═══ DATASET CONTENT

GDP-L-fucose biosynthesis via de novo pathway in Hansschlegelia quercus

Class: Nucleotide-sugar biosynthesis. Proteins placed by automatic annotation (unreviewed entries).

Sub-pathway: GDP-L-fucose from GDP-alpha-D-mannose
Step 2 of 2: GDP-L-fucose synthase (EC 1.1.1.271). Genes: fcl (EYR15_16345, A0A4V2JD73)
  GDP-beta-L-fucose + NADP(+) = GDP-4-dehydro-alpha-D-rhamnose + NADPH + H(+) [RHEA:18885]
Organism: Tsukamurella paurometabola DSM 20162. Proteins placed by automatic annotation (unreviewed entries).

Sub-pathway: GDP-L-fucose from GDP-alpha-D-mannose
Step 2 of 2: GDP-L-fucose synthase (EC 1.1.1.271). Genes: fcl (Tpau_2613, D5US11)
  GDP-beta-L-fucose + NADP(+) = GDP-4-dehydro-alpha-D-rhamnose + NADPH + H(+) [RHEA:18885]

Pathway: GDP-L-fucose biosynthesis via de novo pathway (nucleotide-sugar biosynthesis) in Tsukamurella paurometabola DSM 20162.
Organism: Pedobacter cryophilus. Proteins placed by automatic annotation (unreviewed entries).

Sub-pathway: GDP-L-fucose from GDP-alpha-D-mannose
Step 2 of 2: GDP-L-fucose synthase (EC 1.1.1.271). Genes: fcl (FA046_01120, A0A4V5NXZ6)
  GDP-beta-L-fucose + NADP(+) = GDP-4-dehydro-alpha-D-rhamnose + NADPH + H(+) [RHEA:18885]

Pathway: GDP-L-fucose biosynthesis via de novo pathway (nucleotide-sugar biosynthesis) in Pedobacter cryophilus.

══════
═══ DATASET CONTENT

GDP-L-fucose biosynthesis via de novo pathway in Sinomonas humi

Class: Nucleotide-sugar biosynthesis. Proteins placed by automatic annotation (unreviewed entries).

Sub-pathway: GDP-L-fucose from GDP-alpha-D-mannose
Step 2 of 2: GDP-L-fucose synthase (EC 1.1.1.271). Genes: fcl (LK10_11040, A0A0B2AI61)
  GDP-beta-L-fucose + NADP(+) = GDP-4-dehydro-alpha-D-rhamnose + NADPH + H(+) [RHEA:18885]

══════

## HOW TO COMPLETE THIS TASK
In the records above, find the line with "in Tsukamurella paurometabola DSM 20162."; write out exactly that line and each one after it, stopping after the line with "Organism: Pedobacter cryophilus.".

## RESPONSE
Pathway: GDP-L-fucose biosynthesis via de novo pathway (nucleotide-sugar biosynthesis) in Tsukamurella paurometabola DSM 20162.
Organism: Pedobacter cryophilus. Proteins placed by automatic annotation (unreviewed entries).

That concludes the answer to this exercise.